◆ Records
One subsystem of Path2Models BMID000000141443, a genome-scale metabolic model of Neisseria meningitidis serogroup C / serotype 2a (strain ATCC 700532 / FAM18): 20 reactions and 24 genes.
The model assigns no subsystems; reactions are grouped by the KEGG pathway of their KEGG reaction. Arrows are two-way because the pipeline did not curate directions.

1. isocitrate hydro-lyase (cis-aconitate-forming), EC 4.2.1.3
   H2O + cis-aconitate(3-) <=> isocitrate(3-)  (intracellular)
   Genes: NMC1492 or NMC1729

2. citrate hydro-lyase (cis-aconitate-forming), EC 4.2.1.3, 4.2.1.4
   H2O + cis-aconitate(3-) <=> citrate  (intracellular)
   Genes: NMC1492 or NMC1729 or MetaCyc_GJDX_1405_MONOMER or MetaCyc_GJDX_1632_MONOMER

3. acetyl-CoA:oxaloacetate C-acetyltransferase (thioester-hydrolysing), EC 2.3.3.1, 2.3.3.3, 4.1.3.7
   H2O + acetyl-CoA(4-) + oxaloacetate <=> H(+) + CoA + citrate  (intracellular)
   Genes: NMC0930 or MetaCyc_GJDX_910_MONOMER

4. L-Glutamate:ammonia ligase (ADP-forming), EC 6.3.1.2
   H(+) + L-glutamine zwitterion + ADP + phosphate <=> NH4(+) + ATP + L-glutamate  (intracellular)
   Genes: NMC1809 or MetaCyc_GJDX_1708_MONOMER

5. glycine synthase, EC 1.4.4.2, 1.8.1.4, 2.1.2.10
   glycine + (6S)-5,6,7,8-tetrahydrofolate + NAD(+) <=> NADH(2-) + CO(2) + NH4(+) + (6R)-5,10-methylenetetrahydrofolate  (intracellular)
   Genes: NMC0517 or NMC0516 or MetaCyc_GJDX_1509_MONOMER

6. 5,10-Methylenetetrahydrofolate:glycine hydroxymethyltransferase, EC 2.1.2.1
   (6R)-5,10-methylenetetrahydrofolate + H2O + glycine <=> L-serine + (6S)-5,6,7,8-tetrahydrofolate  (intracellular)
   Genes: NMC1017 or NMC0516 or MetaCyc_GJDX_985_MONOMER

7. L-Serine:glyoxylate aminotransferase, EC 2.6.1.45
   L-serine + glyoxylate <=> glycine + 3-hydroxypyruvate  (intracellular)
   Genes: NMC1017

8. D-Glycerate:NAD+ 2-oxidoreductase, EC 1.1.1.26, 1.1.1.29, 1.1.1.79, 1.1.1.81
   H(+) + NADH(2-) + 3-hydroxypyruvate <=> D-glycerate + NAD(+)  (intracellular)
   Genes: NMC0006 or MetaCyc_GJDX_6_MONOMER

9. ATP:(R)-glycerate 3-phosphotransferase, EC 2.7.1.31
   H(+) + 3-phospho-D-glycerate + ADP <=> D-glycerate + ATP  (intracellular)
   Genes: NMC1199

10. D-Glycerate:NADP+ 2-oxidoreductase, EC 1.1.1.79, 1.1.1.81, 1.1.1.92
   H(+) + 3-hydroxypyruvate + NADPH <=> D-glycerate + NADP(+)  (intracellular)
   Genes: NMC0006

11. glycolate:NADP+ oxidoreductase, EC 1.1.1.26, 1.1.1.79
   H(+) + NADPH + glyoxylate <=> glycolate + NADP(+)  (intracellular)
   Genes: NMC0006

12. glycolaldehyde:NAD+ oxidoreductase, EC 1.2.1.21
   H2O + glycolaldehyde + NAD(+) <=> 2 H(+) + NADH(2-) + glycolate  (intracellular)
   Genes: NMC1942

13. 2-Phosphoglycolate phosphohydrolase, EC 3.1.3.18
   H2O + 2-phosphonatoglycolate(3-) <=> glycolate + phosphate  (intracellular)
   Genes: NMC0386 or NMC0563 or NMC1414 or MetaCyc_GJDX_1334_MONOMER

14. Glycolate:NAD+ oxidoreductase, EC 1.1.1.26, 1.1.1.29, 1.1.1.79
   H(+) + NADH(2-) + glyoxylate <=> glycolate + NAD(+)  (intracellular)
   Genes: NMC0006

15. Glycolate:oxygen 2-oxidoreductase, EC 1.1.3.-, 1.1.3.15
   hydrogen peroxide + glyoxylate <=> glycolate + dioxygen  (intracellular)
   Genes: NMC0006

16. glycolate:acceptor 2-oxidoreductase, EC 1.1.99.14
   AH2 + glyoxylate <=> glycolate + an oxidized electron acceptor  (intracellular)
   Genes: NMC0006

17. hydrogen-peroxide:hydrogen-peroxide oxidoreductase, EC 1.11.1.21, 1.11.1.6
   2 H2O + dioxygen <=> 2 hydrogen peroxide  (intracellular)
   Genes: NMC0211 or MetaCyc_GJDX_214_MONOMER

18. (S)-malate:NAD+ oxidoreductase, EC 1.1.1.299, 1.1.1.37, 1.1.1.38
   H(+) + NADH(2-) + oxaloacetate <=> NAD(+) + (S)-malate  (intracellular)

19. 10-Formyltetrahydrofolate amidohydrolase, EC 3.5.1.10
   H2O + 10-formyltetrahydrofolate(2-) <=> H(+) + formate + (6S)-5,6,7,8-tetrahydrofolate  (intracellular)

20. 4-hydroxy-2-oxoglutarate glyoxylate-lyase (pyruvate-forming), EC 4.1.1.3, 4.1.2.14, 4.1.3.16
   pyruvate + glyoxylate <=> 4-hydroxy-2-oxoglutarate(2-)  (intracellular)
   Genes: NMC1333

Subsystem: Glyoxylate and dicarboxylate metabolism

◆ Task instructions
Report each line of the data that includes the string "NADP".

◆ Problem solution
10. D-Glycerate:NADP+ 2-oxidoreductase, EC 1.1.1.79, 1.1.1.81, 1.1.1.92
   H(+) + 3-hydroxypyruvate + NADPH <=> D-glycerate + NADP(+)  (intracellular)
11. glycolate:NADP+ oxidoreductase, EC 1.1.1.26, 1.1.1.79
   H(+) + NADPH + glyoxylate <=> glycolate + NADP(+)  (intracellular)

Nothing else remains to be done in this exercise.